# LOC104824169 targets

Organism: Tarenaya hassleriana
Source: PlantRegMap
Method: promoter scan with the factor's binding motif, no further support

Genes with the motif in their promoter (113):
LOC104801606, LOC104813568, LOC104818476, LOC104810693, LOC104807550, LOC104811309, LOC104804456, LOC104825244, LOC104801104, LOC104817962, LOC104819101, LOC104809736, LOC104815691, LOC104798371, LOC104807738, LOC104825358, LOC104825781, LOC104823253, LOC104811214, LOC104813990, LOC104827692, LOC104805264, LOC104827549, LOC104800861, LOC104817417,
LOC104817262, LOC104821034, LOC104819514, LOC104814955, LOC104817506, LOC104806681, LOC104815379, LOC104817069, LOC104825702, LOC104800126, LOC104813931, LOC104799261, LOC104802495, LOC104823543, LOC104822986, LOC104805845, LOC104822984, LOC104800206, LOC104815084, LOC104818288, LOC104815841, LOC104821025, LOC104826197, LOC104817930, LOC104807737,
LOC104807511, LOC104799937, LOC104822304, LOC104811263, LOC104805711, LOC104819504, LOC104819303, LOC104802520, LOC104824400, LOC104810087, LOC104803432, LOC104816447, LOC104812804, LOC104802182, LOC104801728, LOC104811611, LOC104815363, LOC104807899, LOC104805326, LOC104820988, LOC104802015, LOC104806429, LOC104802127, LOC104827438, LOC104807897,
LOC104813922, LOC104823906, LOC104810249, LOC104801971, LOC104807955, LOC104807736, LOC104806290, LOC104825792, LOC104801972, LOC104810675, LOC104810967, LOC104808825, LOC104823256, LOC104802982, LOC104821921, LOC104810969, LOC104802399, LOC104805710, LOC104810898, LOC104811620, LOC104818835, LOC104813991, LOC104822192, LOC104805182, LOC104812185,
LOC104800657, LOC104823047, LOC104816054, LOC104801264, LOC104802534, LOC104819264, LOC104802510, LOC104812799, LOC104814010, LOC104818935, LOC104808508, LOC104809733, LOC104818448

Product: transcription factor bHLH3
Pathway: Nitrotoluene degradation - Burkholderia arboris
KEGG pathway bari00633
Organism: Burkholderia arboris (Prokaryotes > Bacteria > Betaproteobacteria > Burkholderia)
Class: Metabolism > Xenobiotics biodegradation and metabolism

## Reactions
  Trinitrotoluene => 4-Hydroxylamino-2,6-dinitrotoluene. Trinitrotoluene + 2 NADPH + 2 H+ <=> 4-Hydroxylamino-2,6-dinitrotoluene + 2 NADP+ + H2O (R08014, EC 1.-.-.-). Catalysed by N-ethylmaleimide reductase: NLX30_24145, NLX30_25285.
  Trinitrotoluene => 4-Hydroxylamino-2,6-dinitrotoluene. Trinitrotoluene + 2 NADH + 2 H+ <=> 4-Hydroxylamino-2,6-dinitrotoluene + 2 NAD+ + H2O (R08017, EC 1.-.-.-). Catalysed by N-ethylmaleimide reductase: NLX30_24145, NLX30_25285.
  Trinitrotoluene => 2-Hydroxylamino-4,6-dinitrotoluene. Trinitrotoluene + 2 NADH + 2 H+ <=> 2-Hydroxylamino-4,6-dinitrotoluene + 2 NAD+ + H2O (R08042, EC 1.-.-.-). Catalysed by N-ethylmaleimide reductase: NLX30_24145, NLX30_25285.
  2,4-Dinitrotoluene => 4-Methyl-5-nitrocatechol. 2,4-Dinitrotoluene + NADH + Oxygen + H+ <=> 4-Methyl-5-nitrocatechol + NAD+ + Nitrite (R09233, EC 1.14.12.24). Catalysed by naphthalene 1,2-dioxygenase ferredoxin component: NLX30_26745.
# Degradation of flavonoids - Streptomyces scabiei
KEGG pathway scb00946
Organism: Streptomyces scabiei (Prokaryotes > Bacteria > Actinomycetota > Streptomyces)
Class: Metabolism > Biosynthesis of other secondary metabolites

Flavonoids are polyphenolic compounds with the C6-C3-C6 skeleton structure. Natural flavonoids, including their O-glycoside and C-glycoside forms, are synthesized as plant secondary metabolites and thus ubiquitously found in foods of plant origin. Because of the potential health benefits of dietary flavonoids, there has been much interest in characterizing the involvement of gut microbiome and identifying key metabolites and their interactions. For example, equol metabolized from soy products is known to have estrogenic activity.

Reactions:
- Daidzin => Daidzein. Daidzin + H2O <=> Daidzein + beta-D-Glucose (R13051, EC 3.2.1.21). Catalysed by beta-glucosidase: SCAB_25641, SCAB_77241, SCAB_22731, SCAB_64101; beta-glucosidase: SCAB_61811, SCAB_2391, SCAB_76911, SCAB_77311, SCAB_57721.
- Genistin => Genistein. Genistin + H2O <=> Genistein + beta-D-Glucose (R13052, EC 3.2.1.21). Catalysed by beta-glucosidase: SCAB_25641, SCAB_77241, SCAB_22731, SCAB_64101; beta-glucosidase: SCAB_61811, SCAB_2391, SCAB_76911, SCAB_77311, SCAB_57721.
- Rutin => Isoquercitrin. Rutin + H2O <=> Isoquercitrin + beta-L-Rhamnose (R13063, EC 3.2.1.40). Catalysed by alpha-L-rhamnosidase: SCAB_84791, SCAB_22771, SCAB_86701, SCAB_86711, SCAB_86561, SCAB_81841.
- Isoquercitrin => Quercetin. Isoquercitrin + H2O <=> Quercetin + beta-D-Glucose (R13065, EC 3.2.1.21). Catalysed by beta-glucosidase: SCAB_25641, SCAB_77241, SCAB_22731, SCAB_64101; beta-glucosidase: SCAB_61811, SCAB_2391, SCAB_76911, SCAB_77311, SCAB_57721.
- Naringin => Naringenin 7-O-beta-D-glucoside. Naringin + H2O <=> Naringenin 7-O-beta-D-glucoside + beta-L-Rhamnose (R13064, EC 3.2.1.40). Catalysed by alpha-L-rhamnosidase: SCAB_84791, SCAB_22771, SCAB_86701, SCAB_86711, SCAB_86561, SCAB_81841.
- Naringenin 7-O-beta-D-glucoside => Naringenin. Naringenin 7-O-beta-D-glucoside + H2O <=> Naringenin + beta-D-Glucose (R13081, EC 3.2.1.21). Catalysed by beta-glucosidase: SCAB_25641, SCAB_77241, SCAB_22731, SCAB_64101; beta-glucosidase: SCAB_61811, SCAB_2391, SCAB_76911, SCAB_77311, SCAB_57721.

· · · · ·

- [Task description] Using the listing above, report each line that mentions the word "Organism".

- [Task result]
Organism: Tarenaya hassleriana
Organism: Burkholderia arboris (Prokaryotes > Bacteria > Betaproteobacteria > Burkholderia)
Organism: Streptomyces scabiei (Prokaryotes > Bacteria > Actinomycetota > Streptomyces)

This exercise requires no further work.